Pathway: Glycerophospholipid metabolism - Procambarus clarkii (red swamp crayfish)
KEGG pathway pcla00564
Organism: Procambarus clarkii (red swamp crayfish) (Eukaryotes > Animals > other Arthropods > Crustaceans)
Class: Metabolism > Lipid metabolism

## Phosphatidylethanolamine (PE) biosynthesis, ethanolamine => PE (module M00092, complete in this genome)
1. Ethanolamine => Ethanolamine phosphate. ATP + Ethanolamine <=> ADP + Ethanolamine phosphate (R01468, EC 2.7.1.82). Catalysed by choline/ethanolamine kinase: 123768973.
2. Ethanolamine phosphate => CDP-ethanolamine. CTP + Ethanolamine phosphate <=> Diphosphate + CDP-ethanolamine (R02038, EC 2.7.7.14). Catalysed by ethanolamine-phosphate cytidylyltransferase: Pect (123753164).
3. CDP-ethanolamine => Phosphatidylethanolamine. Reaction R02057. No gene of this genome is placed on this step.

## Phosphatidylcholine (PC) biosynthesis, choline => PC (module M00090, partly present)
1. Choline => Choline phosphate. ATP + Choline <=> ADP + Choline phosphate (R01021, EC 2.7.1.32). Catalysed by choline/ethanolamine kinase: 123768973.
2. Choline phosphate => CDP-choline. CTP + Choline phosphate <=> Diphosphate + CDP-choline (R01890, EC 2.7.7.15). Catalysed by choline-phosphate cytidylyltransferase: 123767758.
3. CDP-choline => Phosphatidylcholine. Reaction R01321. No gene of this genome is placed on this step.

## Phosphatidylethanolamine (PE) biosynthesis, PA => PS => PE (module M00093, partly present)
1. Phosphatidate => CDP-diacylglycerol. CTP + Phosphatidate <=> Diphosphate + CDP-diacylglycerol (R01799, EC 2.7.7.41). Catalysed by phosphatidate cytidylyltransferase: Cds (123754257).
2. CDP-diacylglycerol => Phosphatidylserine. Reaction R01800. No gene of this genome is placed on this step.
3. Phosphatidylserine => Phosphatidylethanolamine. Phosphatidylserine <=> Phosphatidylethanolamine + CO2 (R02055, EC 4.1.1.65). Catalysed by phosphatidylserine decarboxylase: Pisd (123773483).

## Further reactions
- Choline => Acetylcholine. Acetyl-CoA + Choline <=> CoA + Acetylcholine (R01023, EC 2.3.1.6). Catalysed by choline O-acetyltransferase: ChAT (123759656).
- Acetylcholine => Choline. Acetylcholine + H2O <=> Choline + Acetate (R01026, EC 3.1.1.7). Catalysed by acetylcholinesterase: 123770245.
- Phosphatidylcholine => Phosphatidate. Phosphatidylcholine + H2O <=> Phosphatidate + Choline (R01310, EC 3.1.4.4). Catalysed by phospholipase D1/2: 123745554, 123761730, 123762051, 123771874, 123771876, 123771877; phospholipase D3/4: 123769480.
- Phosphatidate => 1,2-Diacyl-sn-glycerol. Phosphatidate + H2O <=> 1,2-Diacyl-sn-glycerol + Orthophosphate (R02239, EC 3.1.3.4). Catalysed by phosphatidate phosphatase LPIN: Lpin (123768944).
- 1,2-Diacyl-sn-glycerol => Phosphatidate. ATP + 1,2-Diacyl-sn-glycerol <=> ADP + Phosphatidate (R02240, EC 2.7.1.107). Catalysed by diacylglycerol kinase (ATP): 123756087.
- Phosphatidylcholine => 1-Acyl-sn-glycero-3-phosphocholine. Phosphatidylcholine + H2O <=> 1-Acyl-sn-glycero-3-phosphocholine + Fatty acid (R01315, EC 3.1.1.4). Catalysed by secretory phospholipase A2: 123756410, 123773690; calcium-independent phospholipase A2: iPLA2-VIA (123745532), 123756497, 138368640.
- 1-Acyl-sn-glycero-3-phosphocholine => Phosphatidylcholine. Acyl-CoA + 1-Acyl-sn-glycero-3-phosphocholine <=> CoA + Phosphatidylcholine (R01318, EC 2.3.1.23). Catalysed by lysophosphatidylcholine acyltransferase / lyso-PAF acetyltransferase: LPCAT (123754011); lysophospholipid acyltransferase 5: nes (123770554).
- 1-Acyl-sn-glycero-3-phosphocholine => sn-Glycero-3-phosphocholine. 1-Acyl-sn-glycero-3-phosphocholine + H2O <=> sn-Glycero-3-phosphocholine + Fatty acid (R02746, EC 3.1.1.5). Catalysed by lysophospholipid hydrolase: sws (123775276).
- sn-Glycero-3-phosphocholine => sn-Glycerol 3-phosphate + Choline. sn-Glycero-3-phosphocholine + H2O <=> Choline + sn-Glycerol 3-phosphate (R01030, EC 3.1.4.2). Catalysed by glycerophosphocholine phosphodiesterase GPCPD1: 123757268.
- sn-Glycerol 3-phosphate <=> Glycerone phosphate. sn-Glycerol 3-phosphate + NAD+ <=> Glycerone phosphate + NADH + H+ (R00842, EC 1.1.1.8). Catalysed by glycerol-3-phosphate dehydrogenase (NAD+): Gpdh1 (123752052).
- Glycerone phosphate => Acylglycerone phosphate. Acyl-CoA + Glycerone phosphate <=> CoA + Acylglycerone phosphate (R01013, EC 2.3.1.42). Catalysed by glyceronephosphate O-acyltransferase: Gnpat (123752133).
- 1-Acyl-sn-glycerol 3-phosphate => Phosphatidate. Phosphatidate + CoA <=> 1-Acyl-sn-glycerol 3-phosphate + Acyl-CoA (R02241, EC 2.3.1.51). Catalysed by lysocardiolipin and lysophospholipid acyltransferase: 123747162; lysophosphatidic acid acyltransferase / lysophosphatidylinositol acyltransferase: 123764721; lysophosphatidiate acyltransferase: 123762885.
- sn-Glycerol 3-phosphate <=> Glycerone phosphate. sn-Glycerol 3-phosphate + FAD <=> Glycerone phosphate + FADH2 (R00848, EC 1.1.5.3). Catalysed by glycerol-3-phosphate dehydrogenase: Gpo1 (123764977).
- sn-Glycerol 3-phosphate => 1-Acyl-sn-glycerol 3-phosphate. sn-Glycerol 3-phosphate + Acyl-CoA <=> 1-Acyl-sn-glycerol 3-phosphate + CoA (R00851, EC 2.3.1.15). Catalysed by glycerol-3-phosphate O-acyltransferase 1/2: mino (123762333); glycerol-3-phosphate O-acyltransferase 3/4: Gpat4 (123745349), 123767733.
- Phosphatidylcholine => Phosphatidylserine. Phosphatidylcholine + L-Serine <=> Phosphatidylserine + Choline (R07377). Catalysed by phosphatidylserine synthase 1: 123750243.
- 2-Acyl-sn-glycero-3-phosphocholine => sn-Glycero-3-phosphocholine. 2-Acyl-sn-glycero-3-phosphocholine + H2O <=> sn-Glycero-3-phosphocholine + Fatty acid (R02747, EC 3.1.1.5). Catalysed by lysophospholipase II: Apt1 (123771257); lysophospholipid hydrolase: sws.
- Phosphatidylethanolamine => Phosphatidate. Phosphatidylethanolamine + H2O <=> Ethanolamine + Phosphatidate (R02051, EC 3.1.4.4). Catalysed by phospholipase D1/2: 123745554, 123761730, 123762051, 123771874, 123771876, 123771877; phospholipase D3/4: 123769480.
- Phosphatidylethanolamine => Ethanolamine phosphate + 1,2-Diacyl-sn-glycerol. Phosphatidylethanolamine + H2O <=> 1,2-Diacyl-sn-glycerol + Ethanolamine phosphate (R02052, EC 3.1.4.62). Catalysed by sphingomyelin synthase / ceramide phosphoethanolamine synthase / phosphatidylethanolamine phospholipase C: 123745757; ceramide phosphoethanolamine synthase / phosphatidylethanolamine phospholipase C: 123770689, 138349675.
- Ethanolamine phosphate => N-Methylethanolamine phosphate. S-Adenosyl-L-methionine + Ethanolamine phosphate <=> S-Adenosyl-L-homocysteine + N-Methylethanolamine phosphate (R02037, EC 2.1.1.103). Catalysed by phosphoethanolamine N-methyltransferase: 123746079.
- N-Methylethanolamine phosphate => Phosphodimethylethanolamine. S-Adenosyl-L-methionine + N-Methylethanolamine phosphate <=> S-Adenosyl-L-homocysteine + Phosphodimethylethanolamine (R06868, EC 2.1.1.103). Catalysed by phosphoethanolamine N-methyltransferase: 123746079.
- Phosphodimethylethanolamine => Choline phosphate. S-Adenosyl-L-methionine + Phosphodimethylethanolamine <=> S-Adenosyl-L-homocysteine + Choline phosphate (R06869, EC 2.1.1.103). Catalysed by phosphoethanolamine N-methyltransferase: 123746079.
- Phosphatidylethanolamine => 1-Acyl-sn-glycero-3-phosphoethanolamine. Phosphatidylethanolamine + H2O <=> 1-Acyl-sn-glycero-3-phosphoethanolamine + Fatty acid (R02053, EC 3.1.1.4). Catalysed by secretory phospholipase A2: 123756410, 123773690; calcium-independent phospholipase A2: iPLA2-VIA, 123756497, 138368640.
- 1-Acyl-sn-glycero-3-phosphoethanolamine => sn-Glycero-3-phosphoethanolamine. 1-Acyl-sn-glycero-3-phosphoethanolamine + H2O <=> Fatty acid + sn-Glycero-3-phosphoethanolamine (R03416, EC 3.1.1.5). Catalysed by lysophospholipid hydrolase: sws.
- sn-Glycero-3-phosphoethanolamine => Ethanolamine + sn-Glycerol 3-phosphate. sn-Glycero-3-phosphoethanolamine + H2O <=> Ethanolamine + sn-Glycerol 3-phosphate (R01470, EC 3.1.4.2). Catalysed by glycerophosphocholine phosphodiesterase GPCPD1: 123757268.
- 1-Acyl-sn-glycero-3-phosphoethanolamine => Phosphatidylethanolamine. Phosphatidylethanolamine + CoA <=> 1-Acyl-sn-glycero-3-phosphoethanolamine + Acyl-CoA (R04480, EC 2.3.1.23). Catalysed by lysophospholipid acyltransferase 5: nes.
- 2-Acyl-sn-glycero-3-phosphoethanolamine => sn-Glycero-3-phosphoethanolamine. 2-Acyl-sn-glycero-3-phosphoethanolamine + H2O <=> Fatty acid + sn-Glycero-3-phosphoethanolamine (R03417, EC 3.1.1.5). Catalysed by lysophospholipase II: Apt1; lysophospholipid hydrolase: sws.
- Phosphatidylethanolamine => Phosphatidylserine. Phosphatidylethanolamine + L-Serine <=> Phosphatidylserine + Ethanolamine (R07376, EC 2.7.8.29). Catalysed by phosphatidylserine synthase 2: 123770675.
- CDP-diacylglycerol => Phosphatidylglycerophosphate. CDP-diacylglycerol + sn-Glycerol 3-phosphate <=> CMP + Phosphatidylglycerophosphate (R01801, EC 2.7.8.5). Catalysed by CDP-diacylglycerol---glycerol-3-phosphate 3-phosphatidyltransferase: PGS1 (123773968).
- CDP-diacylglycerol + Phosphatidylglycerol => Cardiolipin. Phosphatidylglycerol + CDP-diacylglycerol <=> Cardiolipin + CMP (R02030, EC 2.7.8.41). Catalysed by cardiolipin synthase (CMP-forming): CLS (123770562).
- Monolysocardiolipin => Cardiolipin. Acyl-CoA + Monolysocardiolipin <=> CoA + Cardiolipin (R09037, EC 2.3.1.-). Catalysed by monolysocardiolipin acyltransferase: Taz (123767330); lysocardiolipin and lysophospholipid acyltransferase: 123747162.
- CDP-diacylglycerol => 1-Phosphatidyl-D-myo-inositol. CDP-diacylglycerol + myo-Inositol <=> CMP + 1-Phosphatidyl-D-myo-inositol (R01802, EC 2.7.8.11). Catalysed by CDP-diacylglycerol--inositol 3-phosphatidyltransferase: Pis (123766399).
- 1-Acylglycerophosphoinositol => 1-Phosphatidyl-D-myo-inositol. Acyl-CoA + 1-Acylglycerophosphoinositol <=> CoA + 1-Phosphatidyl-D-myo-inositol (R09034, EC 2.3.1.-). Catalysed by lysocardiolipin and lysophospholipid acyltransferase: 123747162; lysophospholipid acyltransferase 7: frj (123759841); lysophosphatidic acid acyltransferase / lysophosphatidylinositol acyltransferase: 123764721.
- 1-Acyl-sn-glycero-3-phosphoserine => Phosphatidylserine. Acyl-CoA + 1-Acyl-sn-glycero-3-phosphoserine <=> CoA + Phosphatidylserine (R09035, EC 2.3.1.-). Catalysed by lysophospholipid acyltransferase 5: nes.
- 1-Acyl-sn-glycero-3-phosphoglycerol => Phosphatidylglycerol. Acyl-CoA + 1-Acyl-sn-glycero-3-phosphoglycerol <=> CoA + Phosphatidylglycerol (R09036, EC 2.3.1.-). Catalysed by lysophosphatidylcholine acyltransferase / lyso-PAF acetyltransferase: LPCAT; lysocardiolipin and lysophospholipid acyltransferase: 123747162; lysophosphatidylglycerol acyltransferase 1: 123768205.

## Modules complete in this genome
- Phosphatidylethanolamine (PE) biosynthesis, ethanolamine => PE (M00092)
******
Look above for the line with "- Ethanolamine phosphate"; retype exactly that line, every line after it up to the line with "iPLA2-VIA, 123756497, 138368640.", and that line too, nothing else.

- Ethanolamine phosphate => N-Methylethanolamine phosphate. S-Adenosyl-L-methionine + Ethanolamine phosphate <=> S-Adenosyl-L-homocysteine + N-Methylethanolamine phosphate (R02037, EC 2.1.1.103). Catalysed by phosphoethanolamine N-methyltransferase: 123746079.
- N-Methylethanolamine phosphate => Phosphodimethylethanolamine. S-Adenosyl-L-methionine + N-Methylethanolamine phosphate <=> S-Adenosyl-L-homocysteine + Phosphodimethylethanolamine (R06868, EC 2.1.1.103). Catalysed by phosphoethanolamine N-methyltransferase: 123746079.
- Phosphodimethylethanolamine => Choline phosphate. S-Adenosyl-L-methionine + Phosphodimethylethanolamine <=> S-Adenosyl-L-homocysteine + Choline phosphate (R06869, EC 2.1.1.103). Catalysed by phosphoethanolamine N-methyltransferase: 123746079.
- Phosphatidylethanolamine => 1-Acyl-sn-glycero-3-phosphoethanolamine. Phosphatidylethanolamine + H2O <=> 1-Acyl-sn-glycero-3-phosphoethanolamine + Fatty acid (R02053, EC 3.1.1.4). Catalysed by secretory phospholipase A2: 123756410, 123773690; calcium-independent phospholipase A2: iPLA2-VIA, 123756497, 138368640.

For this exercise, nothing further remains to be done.